WHAT YOU WILL DO
Every line of the data below that holds the string "regulated" needs to be reported.
START DATA SHOWN
# Naïve Stimulated Trim28 Cd4 GSE140445 1

Organism: Mus musculus
Source: Enrichr library RNAseq Automatic GEO Signatures Mouse
Set type: genes differentially expressed between conditions of a GEO RNA-seq study

Up-regulated or higher (250):
Fstl4, G430049J08Rik, Trbv7, B4galnt4, Tns1, Eif4e3, Vps54, Gnpda1, Abhd5, Hdac11, Dnaaf11, Chst11, Gpr68, Gpm6b, Iqcg, Igf1r, Gm9845, Man1a, Eea1, RP23-385G14.1, Vmn2r98, Adgrb2, Rtl6, Cdc14a, Gpr34,
Zbtb38, Gm8752, Fam241a, Klhl6, Mvd, Syne3, Cd99l2, Mbd1, Zfp879, Dnajc15, Maged1, Icosl, Atp9a, Enc1, Ccdc102a, Rnf144a, Ramp3, Man2a2, Nars2, Gprin3, Rnf166, Tgfb3, Plin3, Kcna2, Sh3bgrl2,
Gstt1, Cfap53, Hdac4, Usp11, Abca6, Zfp972, Zdhhc2, Gm13459, Rgs21, Ephb6, Trpv6, Bmp7, Gm44245, Ccp110, Dclk2, Rtp3, Vmn2r-ps117, Acadm, Oplah, Zfp365, Chaf1b, Sipa1l2, Ift80, Dnah7a, Gm45226,
Slc25a24, Slc4a8, Traf1, Etfbkmt, Gm21909, Myo5b, Tcf4, Svopl, Abhd15, Abca5, Vmn2r97, Yes1, Art2a, Osbpl3, Xlr, Ddt, Abca1, Boll, Rbm38, Gm5590, Rnf135, Cdh1, Ddx3x, Gm44312, Gstt3,
Rnf122, Ldlrad4, Gstt2, Bcl2l14, Fntb, Nrp1, Tnfsf13b, Myo9a, Cthrc1, Adamtsl2, Shroom2, Cpm, Rap2a, Tnfrsf9, Zfp948, Zfp820, Tspoap1, Tmtc3, Wnt5b, Plscr1l1, Slc45a4, Zc3hav1l, Jmy, Gm11425, Gm37317,
Ttc7b, Ly6d, Ncoa7, 2610008E11Rik, Kctd12, Nol3, Zfp53, Pde11a, Pik3c2b, Zcchc3, Bend4, Slc66a3, Ins2, Or10ad1c, Trim36, Nod1, Cdr2l, Sytl3, Cap2, Cd200, Gm13416, Aox2, Trim24, Nrp2, Fchsd2,
Lyn, Bglap3, Dynlt1c, Adgrg5, Sall1, Nmral1, Ankrd55, Vmn2r110, Zfp52, Snx27, Ttc39b, Rab37, B4galt1, Gm13081, Tubb3, Slc35f2, Slc5a4b, Epc1, Tenm4, Cxcr5, Tesc, Trbv6, Pgpep1l, Ddr1, Gm2735,
Ugp2, Mindy3, Naaa, Ryr2, Cracd, Slfn10, Gpat3, Pltp, Atg4c, Gm12042, Lix1, Cfap20dc, Gm12783, Irf6, Txndc11, Cacna1b, Usp18, F12, Unc5c, Neurl3, Gm43089, Kcnf1, Plekha5, Morc3, Mboat4,
Sla2, Gm4956, Vmn1r65, Ccdc66, Dnah12, Wfdc2, BC064078, Hsd17b4, Zfp870, Gprasp2, Lysmd2, Snai3, Eipr1, Cyth4, Rims3, Dnah8, Gm14300, Chst15, Trim59, Dynlt1f, Scd2, Ttbk2, Zfp760, Vmn2r96, Fbxo27,
Trbv8, Rnf17, Arhgap24, Gm44821, Tnfrsf1b, Met, Prr5, Dop1b, Ppp1r26, Cep97, Cldn10, Gm5380, Atp1a1, Resf1, Tdrd9, Vmn2r10, Cyp2s1, Ankrd50, Gm11800, Gtf2ird1, Zfp354c, Gabrr2, Pou2af1, Zranb3, Gm14296

Down-regulated or lower (250):
1110032F04Rik, 1810049J17Rik, 1810055G02Rik, 4931440P22Rik, 4933408J17Rik, Adgre5, Adipor2, Adk, AIM1, Alkbh4, Ampd1, Ano8, Ap3m2, Arrdc2, Ass1, Atad3a, Atp10d, Atp6v1d, Atp8b4, B3gnt3, Bbc3, BC106179, Btg2, Bud23, Bzw2,
Ca12, CAAA01147332.1, Card19, Cbx7, Cd200r1, Cd200r3, Cd200r4, Cd55, Cd69, Cdh24, Cdipt, Chd7, Chil5, Cltb, Cox7a2l, Dapl1, Dbf4, Ddit4, Ddx43, Dennd2c, Dkc1, Dph5, Dsel, Dusp7, Ecm1,
Eef1a1, Eef1b2, Eef1g, Emc6, Epop, F2rl1, Fam111a, Fam234a, Fasl, Fcsk, Fdps, Filip1l, Fosb, Galnt6, Gbp2b, Gdf11, Gimap3, Gimap4, Gimap6, Gm10275, Gm10382, Gm14905, Gm15280, Gm15500, Gm17641,
Gm28661, Gm5511, Gm7536, Gm8369, Gpr183, Gsdmd, Gucd1, Gvin-ps6, Gvin1, Gvin4, H2-K2, Hdac10, Hexa, Hid1, Higd2a, Hspa1a, Hspa1b, Hspbp1, Hspe1, Icam2, Ier2, Ifi44, Imp3, Igfbp4, Ikbkb,
Il27ra, Il4ra, Il7r, Impdh2, Insig1, Iqgap2, Itgb3, Jun, Jund, Klhdc2, Klhl5, Klk8, Ldlr, Lipo3, Ltb, Malt1, Mapk11, Marchf6, Marveld2, Maz, Mfsd6, Mndal, Ms4a4c, Ms4a6b, Ms4a6d,
Mtx1, Myo10, Nacc2, Ndufaf4, Nle1, Nmnat1, Npm1, Nrros, Oas2, Ormdl3, P2rx4, Pde2a, Pex6, Phldb3, Pitpnc1, Pmm2, Pole4, Polg, Polg2, Pop5, Ppic, Ppp1r14b, Prg4, Prkar2a, Psen2,
Ptgfrn, Rab4a, Rack1, Rasgrp2, Raver2, Rexo5, Rhob, Ripor3, Rnaseh2c, Rnf43, RP24-560O24.2, Rpl10-ps3, Rpl10a, Rpl12, Rpl13, Rpl14, Rpl19, Rpl22l1, Rpl23, Rpl23a, Rpl28, Rpl30, Rpl32, Rpl34-ps1, Rpl35rt,
Rpl36al, Rpl36a, Rpl39, Rpl41, Rpl6, Rpl7a, Rpl8, Rpl9, Rplp1, Rps10, Rps12-ps3, Rps13, Rps18, Rps19, Rps2, Rps20, Rps21, Rps24, Rps25, Rps27, Rps27a-ps3, Rps27rt, Rps3, Rps3a1, Rps4x, Rps5,
Rps6, Rps7, Rps8, Rps9, Rpsa, Rpsa-ps10, Rrp12, S1pr4, Samd1, Sell, Serpini1, Sgms1, Sidt1, Sirt2, Sirt7, Slc16a10, Slfn2, Smim10l1, Sorcs2, Spice1, Srsf2, St6gal1, Taf1d, Tafa3, Tagap,
Tagap1, Tdrp, Tgtp1, Thy1, Tlr1, Tmem71, Trat1, Trbv21, Trbv24, Trib2, Trib3, Trim28, Trmt61a, Tspan31, Tuba1a, Uggt1, Usp2, Vipr1, Vopp1, Wdr4, Wdr75, Xylt2, Zfp593os, Zfp7

Study: GSE140445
END DATA SHOWN
ANSWER SPACE
Up-regulated or higher (250):
Down-regulated or lower (250):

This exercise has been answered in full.